Give back all the records below, unaltered.

Recorded data:
****************
# hormone metabolism > jasmonate > synthesis-degradation > lipoxygenase

Organism: Chlamydomonas reinhardtii
Source: MapMan bin assignment (MapMan 3, JGI v5.5)

Genes assigned to this bin (1):
- CHLRE_12g512300v5 (uncharacterized protein)

Identifier: 17.7.1.2
Parent terms: is a hormone metabolism > jasmonate > synthesis-degradation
****************
Expected output:
# hormone metabolism > jasmonate > synthesis-degradation > lipoxygenase

Organism: Chlamydomonas reinhardtii
Source: MapMan bin assignment (MapMan 3, JGI v5.5)

Genes assigned to this bin (1):
- CHLRE_12g512300v5 (uncharacterized protein)

Identifier: 17.7.1.2
Parent terms: is a hormone metabolism > jasmonate > synthesis-degradation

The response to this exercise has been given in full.